# What to produce:
Which lines in the records below include the word "iPTMnet"? Report each of them in full.
== Data extracts ==
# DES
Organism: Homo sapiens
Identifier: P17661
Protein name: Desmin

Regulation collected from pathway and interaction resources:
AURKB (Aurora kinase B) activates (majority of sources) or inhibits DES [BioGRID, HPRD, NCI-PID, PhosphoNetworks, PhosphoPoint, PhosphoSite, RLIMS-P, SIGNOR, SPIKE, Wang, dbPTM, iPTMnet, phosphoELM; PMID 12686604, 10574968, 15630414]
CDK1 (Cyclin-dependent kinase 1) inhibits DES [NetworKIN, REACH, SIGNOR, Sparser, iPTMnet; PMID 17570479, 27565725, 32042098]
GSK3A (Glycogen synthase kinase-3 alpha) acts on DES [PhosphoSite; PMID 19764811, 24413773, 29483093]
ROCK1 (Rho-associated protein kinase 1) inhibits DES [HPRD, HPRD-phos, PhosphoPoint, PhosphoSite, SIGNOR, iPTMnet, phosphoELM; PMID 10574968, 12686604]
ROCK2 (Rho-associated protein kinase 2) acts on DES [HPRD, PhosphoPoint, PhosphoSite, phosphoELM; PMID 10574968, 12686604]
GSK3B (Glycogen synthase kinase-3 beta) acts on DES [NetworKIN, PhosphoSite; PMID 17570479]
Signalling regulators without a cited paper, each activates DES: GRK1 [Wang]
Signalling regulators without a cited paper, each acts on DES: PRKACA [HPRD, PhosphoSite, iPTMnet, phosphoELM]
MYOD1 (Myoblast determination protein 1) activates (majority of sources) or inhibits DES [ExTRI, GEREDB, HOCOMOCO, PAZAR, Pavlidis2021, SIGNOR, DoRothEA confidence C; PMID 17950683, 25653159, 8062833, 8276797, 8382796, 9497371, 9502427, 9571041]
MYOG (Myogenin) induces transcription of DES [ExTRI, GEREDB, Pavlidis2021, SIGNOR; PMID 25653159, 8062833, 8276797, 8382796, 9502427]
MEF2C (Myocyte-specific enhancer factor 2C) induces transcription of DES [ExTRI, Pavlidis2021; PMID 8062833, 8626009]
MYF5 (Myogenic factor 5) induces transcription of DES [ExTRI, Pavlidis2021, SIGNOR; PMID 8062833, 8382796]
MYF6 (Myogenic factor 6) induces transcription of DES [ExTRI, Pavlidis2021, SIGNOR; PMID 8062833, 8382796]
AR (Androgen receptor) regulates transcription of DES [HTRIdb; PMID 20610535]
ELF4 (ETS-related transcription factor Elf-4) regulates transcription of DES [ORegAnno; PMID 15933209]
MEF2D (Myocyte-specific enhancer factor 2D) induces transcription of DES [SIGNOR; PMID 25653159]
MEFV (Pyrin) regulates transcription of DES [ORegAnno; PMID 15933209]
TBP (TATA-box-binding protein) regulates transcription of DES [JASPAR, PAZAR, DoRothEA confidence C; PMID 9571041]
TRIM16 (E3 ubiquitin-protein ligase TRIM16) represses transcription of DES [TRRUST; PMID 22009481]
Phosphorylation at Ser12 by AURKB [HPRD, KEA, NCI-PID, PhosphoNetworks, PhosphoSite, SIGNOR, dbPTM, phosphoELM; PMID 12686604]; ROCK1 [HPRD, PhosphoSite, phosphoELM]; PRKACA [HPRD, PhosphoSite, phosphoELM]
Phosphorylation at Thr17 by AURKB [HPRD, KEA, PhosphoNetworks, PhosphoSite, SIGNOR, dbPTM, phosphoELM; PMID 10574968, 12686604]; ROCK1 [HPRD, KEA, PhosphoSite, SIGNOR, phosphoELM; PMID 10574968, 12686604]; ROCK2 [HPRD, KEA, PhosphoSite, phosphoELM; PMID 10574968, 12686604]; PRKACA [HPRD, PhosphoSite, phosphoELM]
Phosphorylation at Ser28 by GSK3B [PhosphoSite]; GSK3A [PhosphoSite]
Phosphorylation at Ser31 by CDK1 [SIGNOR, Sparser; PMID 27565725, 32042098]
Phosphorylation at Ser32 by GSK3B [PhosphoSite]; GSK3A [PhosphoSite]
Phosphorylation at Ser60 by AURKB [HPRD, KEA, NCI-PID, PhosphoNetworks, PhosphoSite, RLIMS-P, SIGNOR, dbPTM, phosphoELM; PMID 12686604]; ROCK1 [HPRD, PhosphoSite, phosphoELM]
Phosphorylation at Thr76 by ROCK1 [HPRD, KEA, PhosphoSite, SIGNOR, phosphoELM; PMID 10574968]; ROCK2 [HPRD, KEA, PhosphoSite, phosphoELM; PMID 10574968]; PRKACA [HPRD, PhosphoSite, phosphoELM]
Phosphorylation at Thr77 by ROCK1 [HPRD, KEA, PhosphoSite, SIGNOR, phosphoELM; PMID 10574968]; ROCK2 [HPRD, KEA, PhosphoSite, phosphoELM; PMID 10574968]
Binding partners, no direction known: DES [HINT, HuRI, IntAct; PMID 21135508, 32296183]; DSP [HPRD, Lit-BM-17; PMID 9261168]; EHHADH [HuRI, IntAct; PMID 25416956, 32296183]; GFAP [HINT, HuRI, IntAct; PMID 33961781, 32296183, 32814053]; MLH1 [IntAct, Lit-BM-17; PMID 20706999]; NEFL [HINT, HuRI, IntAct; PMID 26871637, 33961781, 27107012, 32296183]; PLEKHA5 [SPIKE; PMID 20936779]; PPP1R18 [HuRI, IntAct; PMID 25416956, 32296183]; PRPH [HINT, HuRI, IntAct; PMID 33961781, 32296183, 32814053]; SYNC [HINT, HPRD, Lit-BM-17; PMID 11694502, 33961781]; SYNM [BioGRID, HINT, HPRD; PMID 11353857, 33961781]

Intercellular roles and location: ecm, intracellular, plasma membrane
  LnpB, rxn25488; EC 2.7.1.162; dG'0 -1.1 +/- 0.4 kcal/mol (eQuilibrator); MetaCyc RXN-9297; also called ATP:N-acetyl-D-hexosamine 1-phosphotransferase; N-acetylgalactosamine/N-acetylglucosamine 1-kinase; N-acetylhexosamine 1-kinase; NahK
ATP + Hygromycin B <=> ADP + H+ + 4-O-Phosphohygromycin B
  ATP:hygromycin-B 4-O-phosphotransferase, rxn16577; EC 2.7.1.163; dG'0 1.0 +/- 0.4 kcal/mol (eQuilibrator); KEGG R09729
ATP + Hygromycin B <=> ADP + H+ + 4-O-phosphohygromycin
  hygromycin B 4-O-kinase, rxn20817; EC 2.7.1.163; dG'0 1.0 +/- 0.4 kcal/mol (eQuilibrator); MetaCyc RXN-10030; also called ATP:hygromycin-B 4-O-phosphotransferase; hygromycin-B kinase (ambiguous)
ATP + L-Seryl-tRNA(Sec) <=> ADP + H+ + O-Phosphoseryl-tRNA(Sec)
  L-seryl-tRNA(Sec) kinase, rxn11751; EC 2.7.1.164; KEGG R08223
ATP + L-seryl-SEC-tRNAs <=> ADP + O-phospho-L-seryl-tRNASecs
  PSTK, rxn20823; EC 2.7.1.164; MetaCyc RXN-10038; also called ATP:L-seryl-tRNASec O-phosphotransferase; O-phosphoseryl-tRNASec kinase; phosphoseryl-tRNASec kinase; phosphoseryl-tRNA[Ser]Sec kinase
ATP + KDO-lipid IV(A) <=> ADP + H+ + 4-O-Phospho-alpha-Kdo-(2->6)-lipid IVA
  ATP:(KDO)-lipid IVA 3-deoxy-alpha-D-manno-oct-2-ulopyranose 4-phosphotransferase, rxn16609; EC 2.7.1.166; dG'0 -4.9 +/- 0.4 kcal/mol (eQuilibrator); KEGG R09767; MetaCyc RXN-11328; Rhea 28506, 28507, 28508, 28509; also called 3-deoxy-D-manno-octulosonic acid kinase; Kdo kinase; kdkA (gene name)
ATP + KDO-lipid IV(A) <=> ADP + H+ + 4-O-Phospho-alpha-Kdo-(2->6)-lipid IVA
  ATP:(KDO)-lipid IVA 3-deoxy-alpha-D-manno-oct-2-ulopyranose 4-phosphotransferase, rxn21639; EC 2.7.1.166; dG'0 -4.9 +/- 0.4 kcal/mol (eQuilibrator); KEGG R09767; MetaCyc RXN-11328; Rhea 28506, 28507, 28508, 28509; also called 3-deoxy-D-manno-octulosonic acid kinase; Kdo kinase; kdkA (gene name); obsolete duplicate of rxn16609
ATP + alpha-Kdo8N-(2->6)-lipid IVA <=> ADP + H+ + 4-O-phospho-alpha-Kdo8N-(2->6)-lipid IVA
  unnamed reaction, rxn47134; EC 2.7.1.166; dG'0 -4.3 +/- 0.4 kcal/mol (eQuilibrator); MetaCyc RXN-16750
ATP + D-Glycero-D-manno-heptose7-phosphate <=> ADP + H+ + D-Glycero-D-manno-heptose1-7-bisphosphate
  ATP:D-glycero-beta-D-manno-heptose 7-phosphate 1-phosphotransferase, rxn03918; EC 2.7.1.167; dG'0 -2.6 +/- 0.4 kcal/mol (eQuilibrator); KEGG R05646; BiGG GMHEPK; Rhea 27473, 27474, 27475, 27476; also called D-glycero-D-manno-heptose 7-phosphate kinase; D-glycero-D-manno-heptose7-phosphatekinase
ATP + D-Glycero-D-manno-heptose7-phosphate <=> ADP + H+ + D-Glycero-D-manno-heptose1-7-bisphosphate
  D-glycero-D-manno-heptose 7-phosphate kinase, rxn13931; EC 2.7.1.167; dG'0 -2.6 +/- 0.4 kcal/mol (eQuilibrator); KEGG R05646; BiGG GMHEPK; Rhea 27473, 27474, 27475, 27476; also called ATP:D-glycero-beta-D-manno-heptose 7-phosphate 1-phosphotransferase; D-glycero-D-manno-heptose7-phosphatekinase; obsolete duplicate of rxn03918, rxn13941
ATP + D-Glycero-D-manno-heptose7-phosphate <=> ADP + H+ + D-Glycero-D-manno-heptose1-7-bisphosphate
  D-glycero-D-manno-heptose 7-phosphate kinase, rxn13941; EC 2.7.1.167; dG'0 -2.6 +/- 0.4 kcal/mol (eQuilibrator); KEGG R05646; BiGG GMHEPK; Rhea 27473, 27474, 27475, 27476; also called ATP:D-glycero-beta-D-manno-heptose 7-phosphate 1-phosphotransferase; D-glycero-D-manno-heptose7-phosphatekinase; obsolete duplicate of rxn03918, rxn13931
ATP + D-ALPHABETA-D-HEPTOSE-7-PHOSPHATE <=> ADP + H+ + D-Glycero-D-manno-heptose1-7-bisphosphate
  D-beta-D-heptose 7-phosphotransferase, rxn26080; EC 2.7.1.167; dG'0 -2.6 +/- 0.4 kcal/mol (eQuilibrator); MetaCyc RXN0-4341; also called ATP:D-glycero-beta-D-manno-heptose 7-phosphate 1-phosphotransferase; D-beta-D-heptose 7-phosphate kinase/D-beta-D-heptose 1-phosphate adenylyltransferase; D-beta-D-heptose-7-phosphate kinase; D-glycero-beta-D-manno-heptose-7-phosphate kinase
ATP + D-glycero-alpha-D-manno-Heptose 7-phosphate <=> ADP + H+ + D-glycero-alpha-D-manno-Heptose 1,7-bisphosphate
===
# Solution for this task:
AURKB (Aurora kinase B) activates (majority of sources) or inhibits DES [BioGRID, HPRD, NCI-PID, PhosphoNetworks, PhosphoPoint, PhosphoSite, RLIMS-P, SIGNOR, SPIKE, Wang, dbPTM, iPTMnet, phosphoELM; PMID 12686604, 10574968, 15630414]
CDK1 (Cyclin-dependent kinase 1) inhibits DES [NetworKIN, REACH, SIGNOR, Sparser, iPTMnet; PMID 17570479, 27565725, 32042098]
ROCK1 (Rho-associated protein kinase 1) inhibits DES [HPRD, HPRD-phos, PhosphoPoint, PhosphoSite, SIGNOR, iPTMnet, phosphoELM; PMID 10574968, 12686604]
Signalling regulators without a cited paper, each acts on DES: PRKACA [HPRD, PhosphoSite, iPTMnet, phosphoELM]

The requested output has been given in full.